Capítulo 1 – Casamento em Ruínas
O relógio na parede da sala marcava 23h17 quando Júlia Park ouviu a porta da frente se abrir. Não era incomum Rodrigo chegar tarde ultimamente, era mais regra do que exceção.
Mas naquela noite, havia algo diferente no modo como ele fechou a porta: sem pressa, sem disfarce. Como se quisesse que ela soubesse que ele estivera fora.
Ela estava sentada no sofá, envolta num cobertor, tentando se aquecer do frio que vinha tanto de dentro quanto de fora. O chá de camomila em suas mãos já estava morno, esquecido, como tantas outras coisas em sua vida.
O casamento, o amor, a esperança. Tudo parecia se apagar lentamente, como um fósforo queimando até o fim.
- Ainda acordada? - Perguntou ele, tirando o casaco com um suspiro irritado.
Ela não respondeu de imediato.

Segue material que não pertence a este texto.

CPC016 SKB 24H-cy 208-243-10.0
Homo sapiens, Enrichr library LINCS L1000 Chem Pert

Set type: genes differentially expressed after treatment with a drug or compound
Resource: https://clue.io/

Up-regulated or higher (81):
C2orf72, VPS35L, CCKAR, ALDOA, SFN, KCND3, CREB1, ERGIC3, HEMK1, EI24, ANKRD12, ODR4, PREPL, B3GALT1, RPAP1, P4HA2, NR1H2, CNOT4, NOSIP, CDX1, IPO7, CLN3, ZNF821, ZNF83, RPP38,
CYP1A2, WFDC8, CYSLTR2, ACOX1, CD81, ITGA2, TOR1A, CLN5, AMDHD2, ARF4, BRCA2, DDX31, DDB1, APLNR, BEX4, KAT2B, NVL, MISP, DCAF11, ERAP1, METTL4, AQP1, DDB2, CASP1, CACTIN,
IL12A, ZNF862, ATP7A, BCL11A, GABRA4, ALDH3A1, H3C11, MPC2, NTRK2, CCDC177, BBIP1, IGFBP1, LOC100170939, GYS1, CELF2, DICER1, ALOX5AP, CYTH1, CLEC1B, NOC2L, ACKR4, ARPC2, ART3, AK2, CDC14A,
TLE6, ATP5PF, CRBN, KXD1, CASKIN2, EP300

Down-regulated or lower (70):
FBXO9, PPIC, HDAC6, DENND2D, CCKBR, ZNF79, REEP4, CPA2, EIF3M, ATP6V0A1, APOL5, ADAM17, BCL6, ABCC8, MYL9, DVL1, CYP2A6, PRY, TESK1, HFE, LIMCH1, ZNF783, PPIB, AP3D1, CENPC,
ZNF787, HESX1, CA4, TMED10, C11orf71, PPID, PTPN13, BRD4, KIFBP, ZNHIT6, ZNHIT3, CHRNG, CTBS, IRS4, DPF2, PDLIM4, CEP85, EML3, ECPAS, ACTL8, KIAA0319L, WASHC3, CALCRL, PTMA, DBP,
MTNAP1, PAGR1, PATZ1, COX7C, DOCK6, HGF, RNMT, BLOC1S1, TMPRSS11D, CCDC144A, PLIN3, LAGE3, PMP22, CDC14A, C2CD2, TAFAZZIN, ZNHIT2, ERAL1, PRCP, SPDL1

O observou em silêncio.
O perfume feminino que não era dela pairava no ar, doce e enjoativo. Por um momento, ela quase riu. Ele nem se dava mais ao trabalho de esconder.

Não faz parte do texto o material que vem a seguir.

linc1400 experiment 95
Mus musculus, LncRNA2Target, expression changes after lncRNA knockdown or overexpression

Genes that go up (168):
1700010B13Rik, 1700084J12Rik, 2310043M15Rik, 6230424C14Rik, 6720470G18Rik, 9530036O11Rik, Abcb1b, Abcb4, Ablim2, Akap5, Alyreffm10, Ankrd44, Ap1b1, Arid5a, Ark2n, Armh3, Atg5, Atp11a, Barhl2, BC061212, Bmal1, Bmi1, Bpifa5, C2cd4b, Ca6,
Cadm4, Cbx8, Ccn4, Ccnc, Cdhr4, Cebpa, Cep19, Ces2e, Ch25h, Chst5, Clcnkb, Clstn3, Cnnm2, Cpn1, Creb3l3, Crybb3, Csrnp2, Cyp4a14, Cyria, Dazl, Dbil5, Depdc7, Dio2, Dipk1a, Dnajb3,
Dnajc12, Edn1, Elf1, Emc7, Entpd7, Erf, Fam229b, Fbxo25, Fcgbp, Fech, Fgf21, Foxf2, Foxg1, Fxyd4, Gale, Gm8579, Hbegf, Hexim1, Hoxa1, Hoxb3, Hoxc9, Ift88, Il11ra1, Inhca, Inmt,
Kansl1l, Krt28, Krtap4-13, Lbx2, Lgals4, Lgals6, Lix1, Lrrc28, Ltb4r1, Mlana, Morn5, Mrc1, Mreg, Mrps7, Msantd5f1, Msln, Mslnl, Muc5ac, Myh8, Natd1, Nckap1l, Ngf, Nim1k, Nkx2-5, Nkx2-9,
Nrn1l, Nsa2, Ntn1, Ocstamp, Orai2, Pafah2, Pax1, Pcx, Pfkfb4, Pgcka1, Pigm, Pon2, Ppp1r3d, Pramel39-ps, Ptprz1, Qng1, Rab30, Rbm12b1, Reg2, Rflnb, Rhbdd2, Robo4, Rtl5, S100b, Sdr42e1,
Selenon, Sema4b, Sgcg, Sgms2, Skap1, Skap2, Slc16a11, Slc7a4, Smyd4, Spart, Spats1, Sphk1, Spic, Srr, St8sia5, Tbc1d20, Tbx1, Tbx21, Tcam1, Tcstv1a, Tcstv2c, Tex19.1, Tex19.2, Tgoln2, Thap6,
Themis2, Tlr4, Tmem217, Tsku, Tspan31, Tuba3a, Ubl3, Upb1, Usp17la, Vegfc, Vmn1r201, Vmp1, Xlr4b, Zfp286, Zfp423, Zfp715, Zscan4c, Zswim6

Genes that go down (145):
- Frem2 (Fras1 related extracellular matrix protein 2)
- Ccdc85a (coiled-coil domain containing 85A)
- Snx27 (sorting nexin family member 27)
- Helb (helicase (DNA) B)
- Fgd1 (FYVE, RhoGEF and PH domain containing 1)
- Plk1 (polo like kinase 1)
- Eif3j1 (eukaryotic translation initiation factor 3, subunit J1)
- Ubr7 (ubiquitin protein ligase E3 component n-recognin 7 (putative))
- Tmem47 (transmembrane protein 47)
- Slc29a2 (solute carrier family 29 (nucleoside transporters), member 2)
- Wwp1 (WW domain containing E3 ubiquitin protein ligase 1)
- Rapgef5 (Rap guanine nucleotide exchange factor (GEF) 5)
- Kmt5a (lysine methyltransferase 5A)
- Cd59a (CD59a antigen)
- Oip5 (Opa interacting protein 5)
- Dnajc28 (DnaJ heat shock protein family (Hsp40) member C28)
- Abi2 (abl interactor 2)
- Larp1 (La ribonucleoprotein 1, translational regulator)
- Plekha5 (pleckstrin homology domain containing A5)
- Pla1a (phospholipase A1 member A)
- Rcbtb2 (regulator of chromosome condensation (RCC1) and BTB (POZ) domain containing protein 2)
- Lpar2 (lysophosphatidic acid receptor 2)
- Gpd2 (glycerol phosphate dehydrogenase 2, mitochondrial)
- Plxnb1 (plexin B1)
- Kcnk1 (potassium channel, subfamily K, member 1)
- Tnfrsf10b (tumor necrosis factor receptor superfamily, member 10b)
- Slc43a1 (solute carrier family 43, member 1)
- Iqgap1 (IQ motif containing GTPase activating protein 1)
- Krtcap3 (keratinocyte associated protein 3)
- Phlda2 (pleckstrin homology like domain, family A, member 2)
- Med12 (mediator complex subunit 12)
- Piezo2 (piezo-type mechanosensitive ion channel component 2)
- Mideas (mitotic deacetylase associated SANT domain protein)
- Imp3 (IMP3, U3 small nucleolar ribonucleoprotein)
- Npc1 (NPC intracellular cholesterol transporter 1)
- Dtd1 (D-tyrosyl-tRNA deacylase 1)
- Nnat (neuronatin)
- Ubap2 (ubiquitin-associated protein 2)
- Nsd2 (nuclear receptor binding SET domain protein 2)
- Naprt (nicotinate phosphoribosyltransferase)
- Nt5c3 (5'-nucleotidase, cytosolic III)
- Brd4 (bromodomain containing 4)
- Mki67 (antigen identified by monoclonal antibody Ki 67)
- Paxip1 (PAX interacting (with transcription-activation domain) protein 1)
- 5430405H02Rik (RIKEN cDNA 5430405H02 gene)
- Mirg (miRNA containing gene)
- Chn1 (chimerin 1)
- Proser1 (proline and serine rich 1)
- Tmem145 (transmembrane protein 145)
- Tbl1x (transducin beta like 1 X-linked)
- Isoc1 (isochorismatase domain containing 1)
- Nrsn1 (neurensin 1)
- Bdp1 (B double prime 1, subunit of RNA polymerase III transcription initiation factor IIIB)
- Fundc1 (FUN14 domain containing 1)
- Parp6 (poly (ADP-ribose) polymerase family, member 6)
- Psme2 (proteasome (prosome, macropain) activator subunit 2 (PA28 beta))
- Atp10d (ATPase, class V, type 10D)
- Wwc1 (WW, C2 and coiled-coil domain containing 1)
- 2010004M13Rik (RIKEN cDNA 2010004M13 gene)
- Relt (RELT tumor necrosis factor receptor)
- Casp3 (caspase 3)
- Zmynd8 (zinc finger, MYND-type containing 8)
- Rap1gds1 (RAP1, GTP-GDP dissociation stimulator 1)
- Nfatc4 (nuclear factor of activated T cells, cytoplasmic, calcineurin dependent 4)
- Myb (Myb proto-oncogene, transcription factor)
- Mif (macrophage migration inhibitory factor (glycosylation-inhibiting factor))
- Homer2 (homer scaffolding protein 2)
- Simc1 (SUMO-interacting motifs containing 1)
- Cfap418 (cilia and flagella associated protein 418)
- Jakmip1 (janus kinase and microtubule interacting protein 1)
- Armcx3 (armadillo repeat containing, X-linked 3)
- Nup210 (nucleoporin 210)
- Tead2 (TEA domain family member 2)
- Cep43 (centrosomal protein 43)
- Snx10 (sorting nexin 10)
- Samhd1 (SAM domain and HD domain, 1)
- Adamts15 (ADAM metallopeptidase with thrombospondin type 1 motif 15)
- Ep400 (E1A binding protein p400)
- Ptprn (protein tyrosine phosphatase receptor type N)
- Gng3 (guanine nucleotide binding protein (G protein), gamma 3)
- Shkbp1 (Sh3kbp1 binding protein 1)
- Orai3 (ORAI calcium release-activated calcium modulator 3)
- Rhebl1 (Ras homolog enriched in brain like 1)
- Trim56 (tripartite motif-containing 56)
- Dppa3 (developmental pluripotency-associated 3)
- Otx2 (orthodenticle homeobox 2)
- Klhl21 (kelch-like 21)
- Zswim4 (zinc finger SWIM-type containing 4)
- Mettl9 (methyltransferase like 9)
- Adgra3 (adhesion G protein-coupled receptor A3)
- Gtf3a (general transcription factor III A)
- Phip (pleckstrin homology domain interacting protein)
- Lockd (lncRNA downstream of Cdkn1b)
- Adar (adenosine deaminase, RNA-specific)
- Rhobtb3 (Rho-related BTB domain containing 3)
- Spryd7 (SPRY domain containing 7)
- Kras (Kras proto-oncogene, GTPase)
- Diaph2 (diaphanous related formin 2)
- Ppp2r3c (protein phosphatase 2, regulatory subunit B'', gamma)
- Ppargc1b (peroxisome proliferative activated receptor, gamma, coactivator 1 beta)
- Prrg4 (proline rich Gla (G-carboxyglutamic acid) 4 (transmembrane))
- Malt1 (MALT1 paracaspase)
- Aff3 (AF4/FMR2 family, member 3)
- Mapk11 (mitogen-activated protein kinase 11)
- Rps6ka2 (ribosomal protein S6 kinase A2)
- Appl1 (adaptor protein, phosphotyrosine interaction, PH domain and leucine zipper containing 1)
- Igf2bp3 (insulin-like growth factor 2 mRNA binding protein 3)
- Ramp2 (receptor (calcitonin) activity modifying protein 2)
- Psmb10 (proteasome (prosome, macropain) subunit, beta type 10)
- Emb (embigin)
- Fnd3c2 (fibronectin type III domain containing 3C2)
- Bcl6b (B cell CLL/lymphoma 6, member B)
- Mllt10 (myeloid/lymphoid or mixed-lineage leukemia; translocated to, 10)
- Vangl2 (VANGL planar cell polarity 2)
- Med15 (mediator complex subunit 15)
- Palm (paralemmin)
- Lrrc8a (leucine rich repeat containing 8A VRAC subunit A)
- Armcx1 (armadillo repeat containing, X-linked 1)
- Ly6e (lymphocyte antigen 6 family member E)
- Ncapd2 (non-SMC condensin I complex, subunit D2)
- Zfp322a (zinc finger protein 322A)
- Satb1 (special AT-rich sequence binding protein 1)
- Slc35f2 (solute carrier family 35, member F2)
- Mapk3 (mitogen-activated protein kinase 3)
- Lzts2 (leucine zipper, putative tumor suppressor 2)
- 1700025G04Rik (RIKEN cDNA 1700025G04 gene)
- Pik3ip1 (phosphoinositide-3-kinase interacting protein 1)
- Fndc3c1 (fibronectin type III domain containing 3C1)
- Dock11 (dedicator of cytokinesis 11)
- Tcea3 (transcription elongation factor A (SII), 3)
- Slc1a3 (solute carrier family 1 (glial high affinity glutamate transporter), member 3)
- Lgi2 (leucine-rich repeat LGI family, member 2)
- B3gnt5 (UDP-GlcNAc:betaGal beta-1,3-N-acetylglucosaminyltransferase 5)
- Rbp1 (retinol binding protein 1, cellular)
- Hmg20b (high mobility group 20B)
- Mid1ip1 (Mid1 interacting protein 1 (gastrulation specific G12-like (zebrafish)))
- Tox3 (TOX high mobility group box family member 3)
- Fign (fidgetin)
- Hdgf (heparin binding growth factor)
- Abcc1 (ATP-binding cassette, sub-family C member 1)
- Cntrl (centriolin)
- Cpeb1 (cytoplasmic polyadenylation element binding protein 1)
- Mapk8ip2 (mitogen-activated protein kinase 8 interacting protein 2)
- Usp31 (ubiquitin specific peptidase 31)
- AU020206 (expressed sequence AU020206)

- Estava esperando você -Disse finalmente, com a voz baixa, mas firme.
Rodrigo arqueou uma sobrancelha.
- De novo com isso? Vai começar uma cena às onze da noite?

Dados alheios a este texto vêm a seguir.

Increased expression (952):
LIN9, TMEM129, CP, EHF, COL5A3, TSSK1B, SPIB, CCN2, LGALS9, BRD2, HEATR1, HASPIN, MRS2, SPTB, PIK3R3, TSPAN13, CRYBG3, KPNA2, CD276, PPTC7, TGFBR3, DDAH1, FANCA, TFCP2L1, MMP24,
BCL9, PIM2, TTPAL, PSMC4, TMEM109, MPHOSPH10, ATP13A4, ALG3, NPC1, CLPTM1L, ATP6V1E1, CMTR1, PFKFB3, BTBD10, TMEM183A, ATP6V1B2, BATF2, MFSD2A, PIP4K2C, ADAMTS8, BMP2K, PIGK, SHISA5, ADAMTSL4-AS2, PSME3,
LIMK1, SLC45A3, CHIT1, METAP1, GCNT1, POU2F2, TENT5A, SBSN, CXCL9, COLGALT2, MITD1, DOCK11, PARP12, ISG15, YKT6, THBS3, CTPS1, STXBP3, NAA25, ATP6V0A2, ATP6V1H, ACOX2, EIF1AD, PRAG1, CLDN23,
BTG3, SAMD4A, BCL6, MMP10, WNT6, PLA1A, AXDND1, SPTLC2, MAST2, COX18, GNB4, PALM2AKAP2, IRF5, SYNC, TNFAIP3, RNF14, BNIP2, ORAI1, LTB, CGAS, CYP4F22, COL8A1, URB2, IQCN, AGFG2,
STAMBPL1, CDK8, PIGR, SNAP29, RAD51, PARG, PPP2R2A, FBXO39, G3BP2, DDIT4L, TM4SF1, CHD1, GRHL1, TGFBRAP1, CEBPD, SYNGR3, TMEM120A, CSTB, HSP90B1, NTS, JAGN1, AGO2, HMGXB3, PRPF4, CRIP2,
DBF4, DDX24, CCND2, TAF4B, PPP2R5B, PTPN22, KLF4, ABCG2, LRP11, ATP11A, CLEC16A, RIPK2, RTN4R, PSMB8, CFLAR, QRSL1, GTF3C4, METTL16, P2RY6, MARS2, DPH2, TASOR2, SEPHS2, SYVN1, NADK,
ADAR, LIF, NEURL3, TM9SF4, IPO13, TMED8, PARP14, AKT3, ATM, GRID1, CALR, ATP6V0E1, CDH5, IRX2, ANKS1B, POLR2G, HYCC1, PPA1, CLBA1, IL1A, UAP1, CX3CL1, ATP6V0B, MRPL22, GUCY2D,
HSPB8, PTPRJ, URB1, CDH20, RAB5A, PPP1R12B, MUC16, ETV3, TTN, PPM1F, KCNU1, GTF2E1, MX1, MSN, PLAT, RAB31, MLXIPL, PRELP, CTSD, MAP3K7, CTSL, DDX21, PAK3, PPP2R1B, TUBA1A,
CHPF, ZFP36, ARG2, DNASE1L3, ALDH3A1, SLC35F6, SMG5, UBAP1, CACNA1S, RTN4IP1, SLC16A2, LTV1, SSR2, PIK3CB, OAS3, ACAD11, SMNDC1, TOR1AIP2, PDHX, SENP2, PITPNB, SLC31A1, COPS8, HSD11B1, SLC39A4,
WNT5A, DGAT2, AEN, OTUB2, CCDC25, FAM107A, ARIH2, LIN54, MFAP3L, CRY1, CTSW, CD101, LAMP1, CAAP1, NAA20, ANGPT1, ICMT, SACS, PIK3AP1, CCNB1, YTHDC2, PLAC1, FAM171B, PRSS12, SDAD1,
SLC25A44, CCN3, GET3, ICAM1, BCL2L15, WDR7, PGS1, CINP, MED19, CCDC117, RP1L1, USP24, DPEP1, SSU72, DNAJB11, KCTD20, NLRC5, B4GALT5, VPS37A, ORMDL3, TMEM72, SLC11A2, NOL8, ORC2, BAZ1A,
PARP11, TMEM50B, CD40, CLCN7, C2orf66, TTC39C, DUSP8, PLAC8, CCNA2, SPTY2D1, IRF9, CSRNP1, RALB, TMEM126A, REXO2, FAM167A, H2AC1, HSPA4, DNTTIP2, PLAUR, NCBP1, ETS2, NEIL2, ATP10A, KCNAB1,
KIF24, GRIP2, BCL3, ATP6V0E2, IL6ST, ORC1, BST2, MUC1, IFI27L2, CIPC, TPPP, PLEKHA3, CTSB, ODC1, USP12, NR4A3, RAB6A, FILIP1L, COXFA4L3, TBC1D2B, PSMA3, SPATS2L, SLC2A6, TNFSF15, GEN1,
C21orf91, CCND3, ANO4, TUBA1C, TLR2, RRAS2, CHUK, UNC45B, UCHL3, ABCF2, CKAP2L, ENOPH1, SAMD9L, NIBAN1, CACNA1I, ABTB2, B4GALT3, KIF20B, H1-1, SLC39A6, IPO5, FRK, GPNMB, C1S, ANKIB1,
DNAJC13, TMEM229B, MAP2, RAD54B, SPATA13, PPM1L, B4GALT4, ANGPTL4, CACYBP, VMA12, PINX1, CEMIP2, AKIRIN1, RGS16, PPP1R2, CSF3, MAP3K3, LTF, MMP9, CBFA2T3, PRKAR2A, IFI44L, STON2, GDAP2, TATDN2,
TP53INP1, ARHGAP26, BAK1, DNASE2B, ADAMTS4, LIPG, PLEKHB2, ASB1, TNIP1, RFK, SENP5, MAPK6, CYP21A2, FICD, GLA, STEAP4, NRBF2, SLC15A2, MCM10, TMEM176B, KIF3B, ZCCHC2, GPAT4, NPLOC4, OGDH,
TENT5B, TOPBP1, CHST2, IFI35, DGKE, TEX30, STAT2, YIPF5, ATG4A, REEP6, DCLRE1C, DCUN1D5, C2CD2L, ATP2A2, CHCHD2, AFTPH, NOP2, FBXO33, STK35, PARP9, CXCL16, PPIF, LPCAT1, LITAF, GOLT1B,
XDH, PXDN, BDP1, SERP1, SECISBP2L, SEC23B, PTAFR, RBM43, FOSB, RPN1, CDC42SE1, STAT1, FOXA1, SH3BP2, MRPL47, TTLL7, MTHFS, CCL2, MDFIC2, ZEB2, LRATD2, TLR3, PSMD1, AFAP1L1, SLC22A23,
NPHS2, SLPI, TMED10, SIK2, ZDHHC23, FYRD1, BCL10, USP39, NOL10, NPPB, SMG8, BCL2L13, CAMK1G, MYD88, MIS12, PSMA6, ABCB5, NDUFB1, CABLES2, NDUFAF4, NUFIP2, PRELID3B, TPM4, ERAP1, PTP4A2,
XAF1, BPGM, TPBG, SEC13, PPP1R15A, GPR137B, PIP5K1A, NOS2, HCAR2, MED28, LACTB, VEGFC, CYFIP2, SMG7, GDNF, CD74, CISD2, PSME1, THEM6, TANK, SRM, LIPA, TIMM17A, NR2E1, HIPK2,
RASSF10, UPK2, NFKBIZ, PRICKLE1, FBXO48, CREG1, SCYL3, REL, ZNRF1, IDH3A, PSMB2, NCF4, IL2RB, ATF3, BST1, IL18RAP, NUFIP1, MORC3, PNP, ERO1B, PLK3, ENDOD1, ANKFY1, WNT10A, CIAPIN1,
TTC9, IFNAR2, PSMB3, LIG4, DDX20, SYT16, CYYR1, SON, SKIL, PSMA4, GFM1, MIS18A, CLOCK, DBR1, MACIR, HERC6, PDE12, IL24, ZNF597, IRS1, P2RX7, USP54, MCUB, IFRD1, CYP26B1,
ACP3, IL15RA, SNRPA1, ASB8, HSP90AA1, BARX2, KLHL11, ASB2, RTP4, PLK2, IKBKE, RNGTT, PLEKHS1, CMPK2, UBN1, SF3B4, TMEM147, TMSB4X, POLB, TMPRSS6, LCP1, VGLL3, UGGT1, SLC25A25, TRAIP,
LRRC59, TNFRSF21, SLC35B1, VWCE, STRAP, HIVEP2, GPR87, GBF1, SLC31A2, YWHAB, FLT1, TIGAR, TMEM248, TP53, RND1, ZMYND15, HYOU1, PPP2CA, DNAJA4, OSTM1, MTF1, SHLD3, TRIM25, GCA, MARCKSL1,
RAB32, MMP13, TPGS2, LIMCH1, TMA7, IL11, LCN2, TNFAIP1, STX6, CCRL2, ALPL, NOD2, RBM38, NQO1, FXYD2, SCARB2, CFB, P2RX1, PSMD8, NT5E, ADAM22, CDIPT, CDR2, AREG, LY6D,
AFP, SZRD1, NEURL1B, ADAMTS1, SGO2, POSTN, DERL1, IL33, BTG4, NDRG4, RNF4, SLC40A1, WNT11, FNDC7, CCNE1, ARHGDIB, WARS1, MUC20, CEACAM16, STEAP3, EPN2, NBL1, FOXRED1, ZC3HAV1, PCYT1A,
ALG14, ZBTB18, MEGF10, EIF6, RNF11, ITGA5, LYSET, TUBB6, IL6, KNOP1, RRN3, CPEB4, CNEP1R1, NAA60, HMOX1, STEAP1, LMX1A, UTP18, DHX58, EDN1, RRAGC, TIMM29, MYO1D, YWHAH, SIRAL1,
MLF1, HSPA4L, ZNF281, ALS2, SLC20A1, S100A8, ARF4, PNPT1, PROCR, NRP2, SC5D, COPRS, CALM1, ATP6V1D, TNFSF10, TAPBP, AK6, CCL5, AIM2, CPSF2, FAP, GXYLT1, RIGI, SPATA2, TMEM176A,
USP18, IFIH1, MREG, STRA6, UBLCP1, SUSD6, CYP1A1, DNAJA1, CLCN5, KRT80, CCDC86, PIP5K1B, C15orf62, CASP7, CELF4, IGFBP7, SELENOS, MYO10, RSAD2, DTWD1, TAGLN2, PLEKHO1, KRT16, HDC, NUBP2,
CITED4, SPSB1, ASCC3, SETD7, CCL20, ZCCHC10, PMP22, MYOM2, SAMD4B, NTN1, KPNA1, CHI3L1, GYPC, ARHGEF3, ESD, EDEM3, FOXN1, TRAPPC10, MYBL1, RAB7A, CDH17, TPRG1L, MLXIP, XIRP1, DGKH,
GLIPR2, BYSL, TOPORS, YRDC, AFG2B, TNFRSF9, TMEM119, PDXP, CAB39, USP42, FEN1, ZNHIT3, GALNT3, HELQ, SYNE1, AOC2, IRF7, PARM1, CPEB2, PGLYRP1, RND3, KAT2B, DND1, AREL1, PSME2,
CCN1, NUP42, LRIG1, ATG2B, PLEKHH1, TXNRD1, NRG1, PTPN13, MUC4, STK38L, IDO1, PLIN2, ACTR1A, GCLM, DNAJB5, NOL9, GPN2, CD14, CEP43, SEMA3C, SERPINE2, ATP6V0C, GRN, HELZ2, DNAH5,
HFE, SOD2, COL9A3, INIP, CACUL1, PTGDS, GEMIN5, ELK1, SF3B3, PELI1, NCEH1, KPNA4, DUSP1, GTF2H1, IL13RA1, GTSE1, DENR, CCDC116, RAB21, VCAM1, DENND2B, ADORA1, USO1, SENP3, HSPA5,
UBE2L6, GTF2F2, OPA3, ATP1B3, RMDN3, NUS1, EIF2AK2, ZDHHC3, BID, RNF213, COQ10B, KRT17, HP, CDCP1, ADAP1, ABHD17B, ACTR2, EAF1, UFSP1, ANKRD23, DTX3L, TGFBR2, PARP10, SEC23IP, ZC3H12A,
ATG16L1, MTFR1L, SLC25A33, SLCO4A1, NIP7, IGF2BP1, PNO1, NDEL1, AKR1B1, TMEM150A, KIAA1191, TRIM21, PTGS2, ZNFX1, RGS5, UBA7, CDCA8, ENPP4, SDF2L1, STX11, MLANA, ESCO1, FOS, GAS7, PAX5,
TMEM165, DHX29, TNF, TRAPPC13, MYBPH, DDHD1, EPS8L3, CASP8AP2, GABRP, TDRD7, PRDX5, IFIT2, SMCR8, PHOSPHO2, SAMHD1, CDC25A, L3MBTL2, FYN, TOR1AIP1, ACOD1, FXYD1, LGALS3BP, BBLN, WDR75, CSF1,
LY6E, TRIM26, CASTOR1, PTP4A3, GCH1, GDPD5, NFKBIA, APOBEC1, PRKX, SRPRB, DUSP3, CD274, FOXN2, SP100, CLDN1, P3H2, FAS, NMD3, CYCS, TOR3A, PDIA3, SEPTIN4, CDKL1, BLNK, CLIC4,
MANF, C3orf38, B2M, ZSWIM1, NECAP1, ATP6AP1, CASP8, CASTOR2, TLCD4, BIRC2, STMN4, YTHDF1, RCAN1, OXR1, ERCC8, IFNGR2, ASF1B, PTTG1, SLC25A22, CSF2, FOXK2, UCHL5, TRAK2, SLC10A6, SPRYD7,
RAB15, AGFG1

Ela respirou fundo. Seus dedos apertaram a caneca como se precisasse se agarrar a alguma coisa.
- Você me deve, ao menos, a verdade.
Ele riu. Uma risada fria, quase debochada.
- A verdade? Júlia, se você quisesse a verdade, teria perguntado dez anos atrás. Agora? Agora você só quer um motivo pra me odiar sem culpa.
Ela sentiu algo quebrar por dentro. Dez anos de casamento. Dez anos de sacrifícios, de sorrisos forçados, de sonhos adiados. E agora ele falava com aquele desdém, como se ela fosse uma intrusa em sua própria casa.
- Estou doente, Rodrigo - Disse ela, e o silêncio caiu pesado entre eles.
Ele parou, os olhos fixos nela, mas sem emoção.
- Que tipo de doente?
- Câncer. Em estágio avançado.
Por um instante, ela viu algo passar por seu rosto. Não era choque. Não era tristeza. Era irritação. Como se a doença dela fosse... um incômodo.
- Isso muda tudo, né? - Murmurou ele, virando-se para a cozinha. - Como se eu já não tivesse problemas demais.
- Eu pensei que você fosse, pelo menos, fingir que se importava.
Ele pegou um copo d'água, bebeu devagar e respondeu sem olhar para ela:
- E eu pensei que você fosse forte. Não esperava que fosse desistir assim.
Ela se levantou, cada movimento um esforço. O tratamento já havia começado há meses, mas ela não contara a ele. Não por medo mas por decepção. Porque já sabia que ele não seria um apoio. E agora, diante da confirmação, sentia-se vazia.
- Há quanto tempo? - ela perguntou, cruzando os braços. - Você e a Bárbara.
Ele a encarou. Finalmente. E não disse nada. O silêncio dele era a resposta mais cruel.
- Eu confiei em vocês dois. Minha melhor amiga. Meu marido.
- Isso acontece, Júlia - disse ele, como se estivesse explicando a previsão do tempo. - Pessoas mudam. Sentimentos mudam.
Ela riu, um som amargo e sufocado.
- E a dignidade? Essa muda também?
Ele deu de ombros. Passou por ela como se fosse um móvel da sala. Foi até o quarto, bateu a porta. Ela ficou ali, parada, tremendo.
Naquela noite, sozinha na sala silenciosa, Júlia compreendeu que estava morrendo em mais de um sentido. O corpo, minado por uma doença cruel. A alma, destroçada por uma traição ainda mais implacável.
Mas antes que o sono chegasse, antes que a dor a vencese, uma ideia começou a crescer, silenciosa, sombria, potente:
"Se eu tivesse uma segunda chance... faria tudo diferente."